New Zealand unit sales were down 2.1 per cent to 150,900 and Australian volumes were off 3.4 per cent to 302,300, but Japan and the Pacific showed pleasing growth.
The company reported that currency translations eroded appliance revenue by approximately $10 million.
As far as the future is concerned, Fisher & Paykel Appliances' main exposure is to the Australian dollar, although the US dollar is becoming increasingly important.
It is 80 per cent hedged on its NZ$/A$ exposures at A$0.8773 through to March 31, 2005.
But the good news is that F&P Appliances is continuing to make impressive headway in the US. Its relationship with the Lowes retail chain is working well and the purchase of California-based Dynamic Cooking Systems last month will give it a manufacturing base in the US.
Both Fisher & Paykel companies have good prospects in the US. The big difference between the two is that Healthcare is keeping all its production in New Zealand, whereas Appliances is continuing to develop overseas manufacturing facilities.
As one would expect, overseas investors have done better from the strong overseas performance of the two F&P companies.
In the past twelve months, Healthcare's share price has risen 27.9 per cent, excluding dividends, while in US dollar terms it has appreciated 39.1 per cent.
Appliances' share price has increased by 15.9 per cent but in US dollars it is up 26.2 per cent.
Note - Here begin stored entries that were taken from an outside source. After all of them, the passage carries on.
KM:
- KM-value of wild-type enzyme for 2-oxo-4-methylhexanoic acid (pH 6.0, 30°C) is above 20 mM; Pseudomonas putida [Siegert 2005]
- 0.021 mM for [p-(Chloromethyl)benzoyl]formate; Pseudomonas putida [Reynolds 1988]
- 0.023 mM for [m-(fluoromethyl)benzoyl]formate; Pseudomonas putida [Reynolds 1988]
- 0.04 mM for benzylformate (mutant enzyme A460Y, in 100 mM potassium phosphate buffer (pH 6.0), at 30°C); Pseudomonas putida [Yep 2009]
- 0.056 mM for (p-methoxybenzoyl)formate; Pseudomonas putida [Weiss 1988]
- 0.059 mM for benzoylformate; Pseudomonas putida [Weiss 1988]
- 0.06 mM for benzoylformate (mutant enzyme L461V, in potassium phosphate buffer (pH 6.5, 50 mM)); Pseudomonas putida [Gocke 2008]
- 0.1 mM for 2-ketopentanoate (mutant enzyme T377L/A460Y, in 100 mM potassium phosphate buffer (pH 6.0), at 30°C); Pseudomonas putida [Yep 2009]
- 0.14 mM for 2-Oxohexanoate (mutant enzyme T377L/A460Y, at pH 6.0 and 30°C); Pseudomonas putida [Andrews 2016]
- 0.14 mM for 4-methyl-2-oxopentanoate (mutant enzyme T377L/A460Y, at pH 6.0 and 30°C); Pseudomonas putida [Andrews 2016]
- 0.14 mM for 4-methylthio-2-oxobutanoate (mutant enzyme T377L/A460Y, at pH 6.0 and 30°C); Pseudomonas putida [Andrews 2016]
- 0.15 mM for 2-ketohexanoate (mutant enzyme T377L/A460Y, in 100 mM potassium phosphate buffer (pH 6.0), at 30°C); Pseudomonas putida [Yep 2009]
- 0.15 mM for 2-oxopentanoate (mutant enzyme T377L/A460Y, at pH 6.0 and 30°C); Pseudomonas putida [Andrews 2016]
- 0.15 mM for p-nitro-benzoylformate (at 25°C); Pseudomonas putida [Bruning 2009]
- 0.18 mM for [p-(Chloromethyl)benzoyl]formate; Pseudomonas putida [Weiss 1988]
- 0.19 mM for (p-methylbenzoyl)formate; Pseudomonas putida [Weiss 1988]
- 0.19 mM for [p-(Fluoromethyl)benzoyl]formate; Pseudomonas putida [Reynolds 1988]
- 0.2 mM for benzoylformate (mutant enzyme A460I); Pseudomonas putida [Knoll 2006]
- 0.2 mM for benzoylformate (pH 6.0, 30°C, mutant enzyme A460I); Pseudomonas putida [Siegert 2005]
- 0.23 mM for benzoylformate (in 50 mM potassium phosphate buffer, pH 6.5, at 30°C); Pseudomonas putida [Bruning 2009]
- 0.25 mM for benzoylformate (mutant enzyme L461A, in potassium phosphate buffer (pH 6.5, 50 mM)); Pseudomonas putida [Gocke 2008]
- 0.27 mM for benzoylformate (wild type enzyme, at pH 6.0 and 30°C); Pseudomonas putida [Andrews 2016]
- 0.27 mM for benzoylformate (wild type enzyme, in 100 mM potassium phosphate buffer (pH 6.0), at 30°C); Pseudomonas putida [Yep 2008]
- 0.27 mM for benzylformate (wild type enzyme, in 100 mM potassium phosphate buffer (pH 6.0), at 30°C); Pseudomonas putida [Yep 2009]
- 0.27 mM for phenylglyoxylate (pH and temperature not specified in the publication, wild-type enzyme); Pseudomonas putida [Andrews 2013]
- 0.28 mM for 2-ketohexanoate (mutant enzyme A460Y, in 100 mM potassium phosphate buffer (pH 6.0), at 30°C); Pseudomonas putida [Yep 2009]
- 0.28 mM for 2-ketopentanoate (mutant enzyme A460Y, in 100 mM potassium phosphate buffer (pH 6.0), at 30°C); Pseudomonas putida [Yep 2009]
- 0.29 mM for benzoylformate (mutant enzyme H281Q, in 100 mM potassium phosphate buffer (pH 6.0), at 30°C); Pseudomonas putida [Yep 2008]
- 0.29 mM for benzoylformate (mutant enzyme H281W, in 100 mM potassium phosphate buffer (pH 6.0), at 30°C); Pseudomonas putida [Yep 2008]
- 0.34 mM for benzoylformate; Pseudomonas putida [Reynolds 1988]
- 0.37 mM for benzoylformate (pH 7.0, wild-type enzyme); Pseudomonas putida [Polovnikova 2003]
- 0.37 mM for benzoylformate (wild type enzyme, in potassium phosphate buffer (pH 6.5, 50 mM)); Pseudomonas putida [Gocke 2008]
- 0.38 mM for benzoylformate (mutant enzyme H70L, in 100 mM potassium phosphate buffer (pH 6.0), at 30°C); Pseudomonas putida [Yep 2008]
- 0.38 mM for phenylglyoxylate (pH and temperature not specified in the publication, mutant H70L); Pseudomonas putida [Andrews 2013]
- 0.39 mM for 2-oxobutanoate (mutant enzyme T377L/A460Y, at pH 6.0 and 30°C); Pseudomonas putida [Andrews 2016]
- 0.4 mM for benzoylformate (mutant enzyme H281A); Pseudomonas putida [Knoll 2006]
- 0.42 mM for 2-ketobutanoate (mutant enzyme T377L/A460Y, in 100 mM potassium phosphate buffer (pH 6.0), at 30°C); Pseudomonas putida [Yep 2009]
- 0.44 mM for benzoylformate (recombinant, his-tagged enzyme at pH 6.0 and 35°C); Pseudomonas stutzeri [Saehuan 2007]
- 0.45 mM for benzoylformate (mutant enzyme T377L/A460Y, at pH 6.0 and 30°C); Pseudomonas putida [Andrews 2016]
- 0.45 mM for benzylformate (mutant enzyme T377L, in 100 mM potassium phosphate buffer (pH 6.0), at 30°C); Pseudomonas putida [Yep 2009]
- 0.49 mM for benzoylformate (mutant enzyme H281Y, in 100 mM potassium phosphate buffer (pH 6.0), at 30°C); Pseudomonas putida [Yep 2008]
- 0.49 mM for phenylglyoxylate (pH and temperature not specified in the publication, mutant H281Y); Pseudomonas putida [Andrews 2013]
- 0.51 mM for benzoylformate (mutant enzyme P24A, in potassium phosphate buffer (pH 6.5, 50 mM)); Pseudomonas putida [Gocke 2008]
- 0.54 mM for benzoylformate (mutant enzyme H281F, in 100 mM potassium phosphate buffer (pH 6.0), at 30°C); Pseudomonas putida [Yep 2008]
- 0.54 mM for benzoylformate (wild type enzyme, in 50 mM potassium phosphate buffer pH 7.0, 0.5 mM thiamine diphosphate, 2.5 mM MgSO4, at 30°C); Pseudomonas putida [Lingen 2002]
- 0.54 mM for benzoylformate (wild-type enzyme); Pseudomonas putida [Lingen 2003]
- 0.54 mM for phenylglyoxylate (pH and temperature not specified in the publication, mutant H281F); Pseudomonas putida [Andrews 2013]
- 0.58 mM for (p-methylbenzoyl)formate; Pseudomonas putida [Reynolds 1988]
- 0.58 mM for benzoylformate (mutant enzyme L476Q); Pseudomonas putida [Lingen 2003]
- 0.58 mM for benzoylformate (mutant enzyme L476Q, in 50 mM potassium phosphate buffer pH 7.0, 0.5 mM thiamine diphosphate, 2.5 mM MgSO4, at 30°C); Pseudomonas putida [Lingen 2002]
- 0.59 mM for benzoylformate (mutant enzyme L476G, in 50 mM potassium phosphate buffer pH 7.0, 0.5 mM thiamine diphosphate, 2.5 mM MgSO4, at 30°C); Pseudomonas putida [Lingen 2002]
- 0.6 mM for benzoylformate (mutant enzyme S181T/L476P, in 50 mM potassium phosphate buffer pH 7.0, 0.5 mM thiamine diphosphate, 2.5 mM MgSO4, at 30°C); Pseudomonas putida [Lingen 2002]
- 0.69 mM for benzoylformate (wild type enzyme at pH 6.0 and 35°C); Pseudomonas stutzeri [Saehuan 2007]
- 0.76 mM for methyl benzoylphosphonate; Pseudomonas putida [Brandt 2009]
- 0.77 mM for 3-methyl-2-oxobutanoate (mutant enzyme T377L/A460Y, at pH 6.0 and 30°C); Pseudomonas putida [Andrews 2016]
- 0.8 mM for benzoylformate (mutant enzyme S26M, in 100 mM potassium phosphate buffer (pH 6.0), at 30°C); Pseudomonas putida [Yep 2008]
- 0.8 mM for benzoylformate (pH 6.0, 30°C, wild-type enzyme); Pseudomonas putida [Siegert 2005]
- 0.8 mM for benzoylformate (wild type enzyme); Pseudomonas putida [Knoll 2006]
- 0.8 mM for phenylglyoxylate (pH and temperature not specified in the publication, mutant S26M); Pseudomonas putida [Andrews 2013]
- 0.82 mM for phenylpyruvate (mutant enzyme T377L/A460Y, at pH 6.0 and 30°C); Pseudomonas putida [Andrews 2016]
- 0.85 mM for benzoylformate (mutant enzyme H70F, in 100 mM potassium phosphate buffer (pH 6.0), at 30°C); Pseudomonas putida [Yep 2008]
- 0.85 mM for benzoylformate (mutant enzyme S26T, in 100 mM potassium phosphate buffer (pH 6.0), at 30°C); Pseudomonas putida [Yep 2008]
- 0.85 mM for phenylglyoxylate (pH and temperature not specified in the publication, mutant H70F); Pseudomonas putida [Andrews 2013]
- 0.89 mM for benzoylformate (mutant enzyme H70T, in 100 mM potassium phosphate buffer (pH 6.0), at 30°C); Pseudomonas putida [Yep 2008]
- 0.9 mM for benzoylformate (mutant enzyme H281T, in 100 mM potassium phosphate buffer (pH 6.0), at 30°C); Pseudomonas putida [Yep 2008]
- 0.94 mM for benzoylformate (mutant enzyme H70S, in 100 mM potassium phosphate buffer (pH 6.0), at 30°C); Pseudomonas putida [Yep 2008]
- 1 mM for 2-oxohexanoic acid (pH 6.0, 30°C, mutant enzyme A460I); Pseudomonas putida [Siegert 2005]
- 1 mM for benzoylformate; Pseudomonas putida [Hegeman 1970]
- 1 mM for benzoylformate (mutant enzyme L476H, in 50 mM potassium phosphate buffer pH 7.0, 0.5 mM thiamine diphosphate, 2.5 mM MgSO4, at 30°C); Pseudomonas putida [Lingen 2002]
- 1.02 mM for benzoylformate (mutant enzyme L476T, in 50 mM potassium phosphate buffer pH 7.0, 0.5 mM thiamine diphosphate, 2.5 mM MgSO4, at 30°C); Pseudomonas putida [Lingen 2002]
- 1.03 mM for benzoylformate (mutant enzyme L476P, in 50 mM potassium phosphate buffer pH 7.0, 0.5 mM thiamine diphosphate, 2.5 mM MgSO4, at 30°C); Pseudomonas putida [Lingen 2002]
- 1.06 mM for benzoylformate (mutant enzyme L476Q/S525G, in 50 mM potassium phosphate buffer pH 7.0, 0.5 mM thiamine diphosphate, 2.5 mM MgSO4, at 30°C); Pseudomonas putida [Lingen 2002]
- 1.08 mM for benzoylformate (mutant enzyme L476M, in 50 mM potassium phosphate buffer pH 7.0, 0.5 mM thiamine diphosphate, 2.5 mM MgSO4, at 30°C); Pseudomonas putida [Lingen 2002]
- 1.1 mM for 2-ketopentanoate (mutant enzyme T377L, in 100 mM potassium phosphate buffer (pH 6.0), at 30°C); Pseudomonas putida [Yep 2009]
- 1.1 mM for 2-oxo-4-methylhexanoic acid (pH 6.0, 30°C, mutant enzyme A460I); Pseudomonas putida [Siegert 2005]
- 1.1 mM for benzoylformate (mutant enzyme A460I/F464I); Pseudomonas putida [Knoll 2006]
- 1.1 mM for benzoylformate (pH 6.0, 30°C, mutant enzyme A460I/F464I); Pseudomonas putida [Siegert 2005]
- 1.14 mM for benzoylformate (mutant enzyme L476S, in 50 mM potassium phosphate buffer pH 7.0, 0.5 mM thiamine diphosphate, 2.5 mM MgSO4, at 30°C); Pseudomonas putida [Lingen 2002]
- 1.17 mM for benzoylformate (mutant enzyme L476A, in 50 mM potassium phosphate buffer pH 7.0, 0.5 mM thiamine diphosphate, 2.5 mM MgSO4, at 30°C); Pseudomonas putida [Lingen 2002]
- 1.2 mM for 2-oxopentanoic acid (pH 6.0, 30°C, mutant enzyme A460I); Pseudomonas putida [Siegert 2005]
- 1.2 mM for 3-methyl-2-oxopentanoate (mutant enzyme T377L/A460Y, at pH 6.0 and 30°C); Pseudomonas putida [Andrews 2016]
- 1.2 mM for benzoylformate (mutant enzyme H281A, in 100 mM potassium phosphate buffer (pH 6.0), at 30°C); Pseudomonas putida [Yep 2008]
- 1.2 mM for benzoylformate (mutant enzyme S26L, in 100 mM potassium phosphate buffer (pH 6.0), at 30°C); Pseudomonas putida [Yep 2008]
- 1.2 mM for phenylglyoxylate (pH and temperature not specified in the publication, mutant H281A); Pseudomonas putida [Andrews 2013]
- 1.2 mM for phenylglyoxylate (pH and temperature not specified in the publication, mutant S26L); Pseudomonas putida [Andrews 2013]
- 1.23 mM for benzoylformate (mutant enzyme S181T, in 50 mM potassium phosphate buffer pH 7.0, 0.5 mM thiamine diphosphate, 2.5 mM MgSO4, at 30°C); Pseudomonas putida [Lingen 2002]
- 1.26 mM for benzoylformate (mutant enzyme L476C, in 50 mM potassium phosphate buffer pH 7.0, 0.5 mM thiamine diphosphate, 2.5 mM MgSO4, at 30°C); Pseudomonas putida [Lingen 2002]
- 1.3 mM for 2-ketobutanoate (mutant enzyme A460Y, in 100 mM potassium phosphate buffer (pH 6.0), at 30°C); Pseudomonas putida [Yep 2009]
- 1.3 mM for 2-ketohexanoate (mutant enzyme T377L, in 100 mM potassium phosphate buffer (pH 6.0), at 30°C); Pseudomonas putida [Yep 2009]
- 1.3 mM for 4-methylthio-2-oxobutanoate (wild type enzyme, at pH 6.0 and 30°C); Pseudomonas putida [Andrews 2016]
- 1.4 mM for benzoylformate (mutant enzyme L461G, in potassium phosphate buffer (pH 6.5, 50 mM)); Pseudomonas putida [Gocke 2008]
- 1.46 mM for benzoylformate (mutant enzyme L476K, in 50 mM potassium phosphate buffer pH 7.0, 0.5 mM thiamine diphosphate, 2.5 mM MgSO4, at 30°C); Pseudomonas putida [Lingen 2002]
- 1.5 mM for benzoylformate (mutant enzyme H70A, in 100 mM potassium phosphate buffer (pH 6.0), at 30°C); Pseudomonas putida [Yep 2008]
ARHGAP29: pathway-derived functional interactions
Reactome functional interaction network. Organism: Homo sapiens.

- ARHGAP29 acts on [catalysis] RHOA.
A compound

Properties:
  Formula: C22H28N2O5
  Exact mass: 400.1998
  Mol weight: 400.47

Reactions:
  S-Adenosyl-L-methionine + this compound <=> S-Adenosyl-L-homocysteine + Deacetylvindoline (R03229, EC 2.1.1.94)

Name of this compound: 11-O-Demethyl-17-O-deacetylvindoline
KEGG compound C04318

Cross-references:
  PubChem: 6976
  ChEBI: 16147
  NIKKAJI: J833.364E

Escalating oil prices are also having a negative impact on earnings, particularly for airlines, although effective fuel hedging has reduced the impact of these rises.
Jet fuel represents Air New Zealand's second largest cost after labour and in its rights issue prospectus released this week the company disclosed that the average jet fuel spot price for the first four months of its June 2005 year was US$54.23 a barrel compared to a spot price of US$42.75 as at June 30.
Jason Smith of Citigroup in Sydney has released figures showing that Air New Zealand has one of the more effective fuel-hedging policies in this part of the world.
Our national carrier is 61 per cent hedged at US$35.50 a barrel for a mix of West Texas Intermediate and Jet kerosene through to the end of the June 2005 year.
Only Qantas, which is 70 per cent hedged at US$32/bbl for Brent crude over the same period, has a higher hedging ratio in the Asia/Pacific region.
The two major discount airlines, Southwest in the US and Ryanair in Europe, have extremely aggressive hedging policies because they operate on tight margins and need to have a predictable and consistent cost structure.
Southwest is 80 per cent hedged through to December 2005 and Ryanair normally hedges 100 per cent of its jet fuel requirements 12 months forward.
The good news is that the two Fisher & Paykel companies and Air New Zealand are fundamentally strong but they are adversely affected by the high New Zealand dollar and rising oil prices.
Any easing in these two variables will help their earnings and share price performances.
From a long-term perspective, the strong New Zealand dollar is having a positive influence on our companies because it is forcing them to become internationally competitive.
By comparison, the constant currency devaluations in the 1970s and early 1980s had negative long-term consequences because the falling kiwi camouflaged major corporate inefficiencies.